──────── Supplied material

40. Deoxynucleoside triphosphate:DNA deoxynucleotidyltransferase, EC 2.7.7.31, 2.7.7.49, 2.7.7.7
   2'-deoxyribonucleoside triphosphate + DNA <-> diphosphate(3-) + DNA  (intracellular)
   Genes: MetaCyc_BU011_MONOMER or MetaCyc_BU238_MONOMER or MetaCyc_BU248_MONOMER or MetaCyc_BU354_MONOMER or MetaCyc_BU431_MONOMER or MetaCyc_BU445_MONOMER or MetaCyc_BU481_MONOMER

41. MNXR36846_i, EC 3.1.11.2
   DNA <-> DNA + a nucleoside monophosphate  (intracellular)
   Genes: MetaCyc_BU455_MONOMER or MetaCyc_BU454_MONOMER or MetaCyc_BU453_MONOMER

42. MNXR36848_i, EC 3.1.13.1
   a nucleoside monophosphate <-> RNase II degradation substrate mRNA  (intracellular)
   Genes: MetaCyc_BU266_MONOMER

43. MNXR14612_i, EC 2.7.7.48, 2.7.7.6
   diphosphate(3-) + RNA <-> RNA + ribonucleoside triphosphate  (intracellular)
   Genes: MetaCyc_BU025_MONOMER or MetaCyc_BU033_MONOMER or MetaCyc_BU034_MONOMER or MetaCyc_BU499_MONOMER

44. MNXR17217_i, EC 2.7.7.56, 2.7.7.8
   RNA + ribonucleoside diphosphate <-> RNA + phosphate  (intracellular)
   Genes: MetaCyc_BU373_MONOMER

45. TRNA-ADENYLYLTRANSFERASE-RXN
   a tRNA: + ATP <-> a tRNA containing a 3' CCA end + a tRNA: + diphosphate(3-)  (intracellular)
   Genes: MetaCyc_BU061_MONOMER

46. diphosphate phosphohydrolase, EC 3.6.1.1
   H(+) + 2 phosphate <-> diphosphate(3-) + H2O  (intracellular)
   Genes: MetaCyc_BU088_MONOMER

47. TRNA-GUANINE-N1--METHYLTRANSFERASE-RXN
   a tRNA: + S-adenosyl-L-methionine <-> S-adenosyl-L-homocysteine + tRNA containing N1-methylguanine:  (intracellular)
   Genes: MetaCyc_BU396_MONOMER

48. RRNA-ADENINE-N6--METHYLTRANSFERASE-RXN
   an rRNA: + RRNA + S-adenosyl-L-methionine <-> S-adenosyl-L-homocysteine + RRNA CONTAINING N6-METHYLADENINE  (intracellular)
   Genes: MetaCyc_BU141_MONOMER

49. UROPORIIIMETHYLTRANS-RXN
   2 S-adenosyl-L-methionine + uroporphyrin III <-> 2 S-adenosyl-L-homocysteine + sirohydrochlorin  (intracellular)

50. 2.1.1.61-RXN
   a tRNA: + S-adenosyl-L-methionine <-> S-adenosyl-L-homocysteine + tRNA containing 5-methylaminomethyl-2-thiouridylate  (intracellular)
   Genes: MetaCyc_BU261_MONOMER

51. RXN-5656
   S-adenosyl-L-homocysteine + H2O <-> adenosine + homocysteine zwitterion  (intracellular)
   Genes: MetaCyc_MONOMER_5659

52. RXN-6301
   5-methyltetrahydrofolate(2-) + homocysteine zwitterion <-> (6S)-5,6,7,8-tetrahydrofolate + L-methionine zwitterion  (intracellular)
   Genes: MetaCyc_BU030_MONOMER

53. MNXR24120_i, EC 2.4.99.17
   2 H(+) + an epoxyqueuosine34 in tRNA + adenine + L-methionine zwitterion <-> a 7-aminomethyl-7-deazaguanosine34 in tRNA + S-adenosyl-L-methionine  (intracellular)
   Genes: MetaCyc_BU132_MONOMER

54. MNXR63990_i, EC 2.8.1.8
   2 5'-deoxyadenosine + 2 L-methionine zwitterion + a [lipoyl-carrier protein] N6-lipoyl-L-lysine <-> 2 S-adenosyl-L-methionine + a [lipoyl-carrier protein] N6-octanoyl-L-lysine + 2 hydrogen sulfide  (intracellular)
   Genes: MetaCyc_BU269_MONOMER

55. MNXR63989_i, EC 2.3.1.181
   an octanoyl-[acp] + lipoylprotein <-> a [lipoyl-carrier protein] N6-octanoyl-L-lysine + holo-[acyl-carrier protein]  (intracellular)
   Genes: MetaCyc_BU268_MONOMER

────────────────

What you have to do :: Your answer should consist solely of the lines above from the line with "41. MNXR36846_i, EC 3.1.11.2" to the line with "49. UROPORIIIMETHYLTRANS-RXN", both included, reproduced exactly.

Answer box ::
41. MNXR36846_i, EC 3.1.11.2
   DNA <-> DNA + a nucleoside monophosphate  (intracellular)
   Genes: MetaCyc_BU455_MONOMER or MetaCyc_BU454_MONOMER or MetaCyc_BU453_MONOMER

42. MNXR36848_i, EC 3.1.13.1
   a nucleoside monophosphate <-> RNase II degradation substrate mRNA  (intracellular)
   Genes: MetaCyc_BU266_MONOMER

43. MNXR14612_i, EC 2.7.7.48, 2.7.7.6
   diphosphate(3-) + RNA <-> RNA + ribonucleoside triphosphate  (intracellular)
   Genes: MetaCyc_BU025_MONOMER or MetaCyc_BU033_MONOMER or MetaCyc_BU034_MONOMER or MetaCyc_BU499_MONOMER

44. MNXR17217_i, EC 2.7.7.56, 2.7.7.8
   RNA + ribonucleoside diphosphate <-> RNA + phosphate  (intracellular)
   Genes: MetaCyc_BU373_MONOMER

45. TRNA-ADENYLYLTRANSFERASE-RXN
   a tRNA: + ATP <-> a tRNA containing a 3' CCA end + a tRNA: + diphosphate(3-)  (intracellular)
   Genes: MetaCyc_BU061_MONOMER

46. diphosphate phosphohydrolase, EC 3.6.1.1
   H(+) + 2 phosphate <-> diphosphate(3-) + H2O  (intracellular)
   Genes: MetaCyc_BU088_MONOMER

47. TRNA-GUANINE-N1--METHYLTRANSFERASE-RXN
   a tRNA: + S-adenosyl-L-methionine <-> S-adenosyl-L-homocysteine + tRNA containing N1-methylguanine:  (intracellular)
   Genes: MetaCyc_BU396_MONOMER

48. RRNA-ADENINE-N6--METHYLTRANSFERASE-RXN
   an rRNA: + RRNA + S-adenosyl-L-methionine <-> S-adenosyl-L-homocysteine + RRNA CONTAINING N6-METHYLADENINE  (intracellular)
   Genes: MetaCyc_BU141_MONOMER

49. UROPORIIIMETHYLTRANS-RXN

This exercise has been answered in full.